→ **Problem to work on**:
Everything from the line containing "Link: http://amigo.geneontology.org/amigo/term/GO:0005634" through the final line of the entries below should be repeated exactly, and nothing else.
'''
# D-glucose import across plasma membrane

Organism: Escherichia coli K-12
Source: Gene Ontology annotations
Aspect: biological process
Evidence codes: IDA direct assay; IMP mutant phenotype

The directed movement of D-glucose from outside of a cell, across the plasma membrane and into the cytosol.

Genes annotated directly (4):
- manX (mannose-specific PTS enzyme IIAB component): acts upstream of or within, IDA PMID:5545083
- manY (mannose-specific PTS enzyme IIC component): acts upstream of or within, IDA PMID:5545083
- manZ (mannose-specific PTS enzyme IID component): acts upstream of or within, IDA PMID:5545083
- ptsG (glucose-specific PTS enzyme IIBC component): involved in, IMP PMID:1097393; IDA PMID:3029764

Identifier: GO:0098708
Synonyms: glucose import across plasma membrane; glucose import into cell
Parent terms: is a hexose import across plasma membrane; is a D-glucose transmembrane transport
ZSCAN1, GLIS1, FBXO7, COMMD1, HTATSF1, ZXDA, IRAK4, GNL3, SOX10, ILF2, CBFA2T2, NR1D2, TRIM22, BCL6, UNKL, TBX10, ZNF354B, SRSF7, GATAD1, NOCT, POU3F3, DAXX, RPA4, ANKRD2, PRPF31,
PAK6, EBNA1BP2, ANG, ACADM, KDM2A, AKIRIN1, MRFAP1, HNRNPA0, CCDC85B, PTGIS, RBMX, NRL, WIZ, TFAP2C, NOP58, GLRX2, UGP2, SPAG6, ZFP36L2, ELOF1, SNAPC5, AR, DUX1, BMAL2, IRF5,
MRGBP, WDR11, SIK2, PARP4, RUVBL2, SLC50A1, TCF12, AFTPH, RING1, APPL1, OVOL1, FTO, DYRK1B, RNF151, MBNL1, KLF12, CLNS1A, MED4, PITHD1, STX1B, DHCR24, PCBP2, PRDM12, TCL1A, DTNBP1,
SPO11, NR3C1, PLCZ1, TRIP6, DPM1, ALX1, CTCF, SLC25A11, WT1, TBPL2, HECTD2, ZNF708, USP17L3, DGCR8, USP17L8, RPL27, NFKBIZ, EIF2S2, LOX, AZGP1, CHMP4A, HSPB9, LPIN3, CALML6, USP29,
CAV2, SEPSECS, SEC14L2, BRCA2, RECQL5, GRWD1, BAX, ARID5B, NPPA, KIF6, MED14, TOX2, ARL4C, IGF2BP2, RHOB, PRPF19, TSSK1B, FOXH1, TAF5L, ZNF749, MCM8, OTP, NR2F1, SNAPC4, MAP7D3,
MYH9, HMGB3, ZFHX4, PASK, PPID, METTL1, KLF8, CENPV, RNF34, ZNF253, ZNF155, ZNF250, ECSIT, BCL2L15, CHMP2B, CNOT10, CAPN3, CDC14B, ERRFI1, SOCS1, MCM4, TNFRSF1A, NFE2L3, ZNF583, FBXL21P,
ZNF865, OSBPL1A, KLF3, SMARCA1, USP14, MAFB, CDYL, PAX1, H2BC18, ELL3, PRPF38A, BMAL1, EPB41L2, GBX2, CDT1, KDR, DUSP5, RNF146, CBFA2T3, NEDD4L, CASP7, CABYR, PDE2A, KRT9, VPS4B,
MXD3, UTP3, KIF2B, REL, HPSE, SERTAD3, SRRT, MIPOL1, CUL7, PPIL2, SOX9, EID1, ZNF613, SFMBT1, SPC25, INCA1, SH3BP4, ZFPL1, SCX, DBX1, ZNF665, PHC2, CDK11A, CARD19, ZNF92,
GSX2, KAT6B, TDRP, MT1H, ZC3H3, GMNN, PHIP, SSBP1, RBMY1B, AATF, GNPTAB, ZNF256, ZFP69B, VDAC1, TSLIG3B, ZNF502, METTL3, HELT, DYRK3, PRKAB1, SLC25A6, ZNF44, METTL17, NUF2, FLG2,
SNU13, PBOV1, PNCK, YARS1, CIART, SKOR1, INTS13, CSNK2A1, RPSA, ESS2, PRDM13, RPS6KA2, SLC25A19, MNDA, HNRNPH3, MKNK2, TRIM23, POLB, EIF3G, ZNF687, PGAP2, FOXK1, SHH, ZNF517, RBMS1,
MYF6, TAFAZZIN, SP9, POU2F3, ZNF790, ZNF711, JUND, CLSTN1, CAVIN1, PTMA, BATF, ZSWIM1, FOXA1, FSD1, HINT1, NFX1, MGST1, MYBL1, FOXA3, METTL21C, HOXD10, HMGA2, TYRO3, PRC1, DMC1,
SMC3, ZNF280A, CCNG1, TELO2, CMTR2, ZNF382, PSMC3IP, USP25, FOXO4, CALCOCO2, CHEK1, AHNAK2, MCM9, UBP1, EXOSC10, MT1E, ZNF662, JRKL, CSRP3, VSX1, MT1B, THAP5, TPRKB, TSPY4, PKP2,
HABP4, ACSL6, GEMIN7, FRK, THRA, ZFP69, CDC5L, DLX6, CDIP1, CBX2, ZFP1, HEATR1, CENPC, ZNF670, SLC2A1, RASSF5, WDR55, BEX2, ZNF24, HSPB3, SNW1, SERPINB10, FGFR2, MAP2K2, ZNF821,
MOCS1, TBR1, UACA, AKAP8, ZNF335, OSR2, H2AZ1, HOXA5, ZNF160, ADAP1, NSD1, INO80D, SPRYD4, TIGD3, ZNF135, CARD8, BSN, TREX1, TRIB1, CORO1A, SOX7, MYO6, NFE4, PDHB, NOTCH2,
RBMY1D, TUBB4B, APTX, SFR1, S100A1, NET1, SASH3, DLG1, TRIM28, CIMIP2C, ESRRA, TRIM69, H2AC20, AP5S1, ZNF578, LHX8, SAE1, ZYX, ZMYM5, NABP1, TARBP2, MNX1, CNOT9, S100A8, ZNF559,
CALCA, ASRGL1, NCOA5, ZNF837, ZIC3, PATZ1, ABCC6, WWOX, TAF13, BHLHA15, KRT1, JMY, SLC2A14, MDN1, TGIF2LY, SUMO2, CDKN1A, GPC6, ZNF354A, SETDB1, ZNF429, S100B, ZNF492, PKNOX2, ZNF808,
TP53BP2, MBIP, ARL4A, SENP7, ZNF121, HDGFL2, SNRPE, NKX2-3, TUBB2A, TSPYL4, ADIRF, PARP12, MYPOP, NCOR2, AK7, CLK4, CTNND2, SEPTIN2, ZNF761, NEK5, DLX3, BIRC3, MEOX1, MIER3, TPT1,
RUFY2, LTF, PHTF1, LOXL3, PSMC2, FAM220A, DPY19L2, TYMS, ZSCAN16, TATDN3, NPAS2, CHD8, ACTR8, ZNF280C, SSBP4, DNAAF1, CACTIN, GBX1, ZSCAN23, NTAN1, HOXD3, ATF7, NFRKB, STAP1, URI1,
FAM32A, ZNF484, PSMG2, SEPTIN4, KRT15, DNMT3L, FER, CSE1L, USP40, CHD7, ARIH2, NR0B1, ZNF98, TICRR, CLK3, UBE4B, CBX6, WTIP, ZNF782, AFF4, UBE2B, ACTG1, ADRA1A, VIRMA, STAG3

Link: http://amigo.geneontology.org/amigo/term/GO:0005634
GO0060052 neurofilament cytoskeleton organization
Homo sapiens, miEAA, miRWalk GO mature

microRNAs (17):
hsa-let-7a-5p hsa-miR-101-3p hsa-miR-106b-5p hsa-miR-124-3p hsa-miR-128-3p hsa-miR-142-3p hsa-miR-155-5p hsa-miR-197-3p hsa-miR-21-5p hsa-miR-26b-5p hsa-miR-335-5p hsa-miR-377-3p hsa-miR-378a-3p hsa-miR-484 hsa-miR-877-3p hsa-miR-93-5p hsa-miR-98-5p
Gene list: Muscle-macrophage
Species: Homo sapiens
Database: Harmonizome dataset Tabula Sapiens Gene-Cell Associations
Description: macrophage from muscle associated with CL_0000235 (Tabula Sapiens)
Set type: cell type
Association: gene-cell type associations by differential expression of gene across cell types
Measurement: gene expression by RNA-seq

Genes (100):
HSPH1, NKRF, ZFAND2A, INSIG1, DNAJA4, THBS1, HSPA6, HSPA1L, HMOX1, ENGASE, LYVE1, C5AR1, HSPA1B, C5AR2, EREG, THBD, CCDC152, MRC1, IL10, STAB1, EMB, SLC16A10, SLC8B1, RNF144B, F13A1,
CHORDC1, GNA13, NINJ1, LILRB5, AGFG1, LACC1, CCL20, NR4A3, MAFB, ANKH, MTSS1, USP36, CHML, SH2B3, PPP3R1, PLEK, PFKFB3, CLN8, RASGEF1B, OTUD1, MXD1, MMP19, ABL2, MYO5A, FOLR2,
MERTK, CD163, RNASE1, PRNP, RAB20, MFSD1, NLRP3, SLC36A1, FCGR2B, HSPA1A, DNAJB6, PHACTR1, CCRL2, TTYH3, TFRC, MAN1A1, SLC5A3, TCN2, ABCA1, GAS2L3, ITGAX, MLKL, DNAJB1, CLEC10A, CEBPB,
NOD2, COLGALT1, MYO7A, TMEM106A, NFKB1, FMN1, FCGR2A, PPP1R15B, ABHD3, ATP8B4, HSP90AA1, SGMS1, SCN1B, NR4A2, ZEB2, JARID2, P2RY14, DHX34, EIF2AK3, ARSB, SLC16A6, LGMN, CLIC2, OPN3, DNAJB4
'''
→ **Finished exercise**:
Link: http://amigo.geneontology.org/amigo/term/GO:0005634
GO0060052 neurofilament cytoskeleton organization
Homo sapiens, miEAA, miRWalk GO mature

microRNAs (17):
hsa-let-7a-5p hsa-miR-101-3p hsa-miR-106b-5p hsa-miR-124-3p hsa-miR-128-3p hsa-miR-142-3p hsa-miR-155-5p hsa-miR-197-3p hsa-miR-21-5p hsa-miR-26b-5p hsa-miR-335-5p hsa-miR-377-3p hsa-miR-378a-3p hsa-miR-484 hsa-miR-877-3p hsa-miR-93-5p hsa-miR-98-5p
Gene list: Muscle-macrophage
Species: Homo sapiens
Database: Harmonizome dataset Tabula Sapiens Gene-Cell Associations
Description: macrophage from muscle associated with CL_0000235 (Tabula Sapiens)
Set type: cell type
Association: gene-cell type associations by differential expression of gene across cell types
Measurement: gene expression by RNA-seq

Genes (100):
HSPH1, NKRF, ZFAND2A, INSIG1, DNAJA4, THBS1, HSPA6, HSPA1L, HMOX1, ENGASE, LYVE1, C5AR1, HSPA1B, C5AR2, EREG, THBD, CCDC152, MRC1, IL10, STAB1, EMB, SLC16A10, SLC8B1, RNF144B, F13A1,
CHORDC1, GNA13, NINJ1, LILRB5, AGFG1, LACC1, CCL20, NR4A3, MAFB, ANKH, MTSS1, USP36, CHML, SH2B3, PPP3R1, PLEK, PFKFB3, CLN8, RASGEF1B, OTUD1, MXD1, MMP19, ABL2, MYO5A, FOLR2,
MERTK, CD163, RNASE1, PRNP, RAB20, MFSD1, NLRP3, SLC36A1, FCGR2B, HSPA1A, DNAJB6, PHACTR1, CCRL2, TTYH3, TFRC, MAN1A1, SLC5A3, TCN2, ABCA1, GAS2L3, ITGAX, MLKL, DNAJB1, CLEC10A, CEBPB,
NOD2, COLGALT1, MYO7A, TMEM106A, NFKB1, FMN1, FCGR2A, PPP1R15B, ABHD3, ATP8B4, HSP90AA1, SGMS1, SCN1B, NR4A2, ZEB2, JARID2, P2RY14, DHX34, EIF2AK3, ARSB, SLC16A6, LGMN, CLIC2, OPN3, DNAJB4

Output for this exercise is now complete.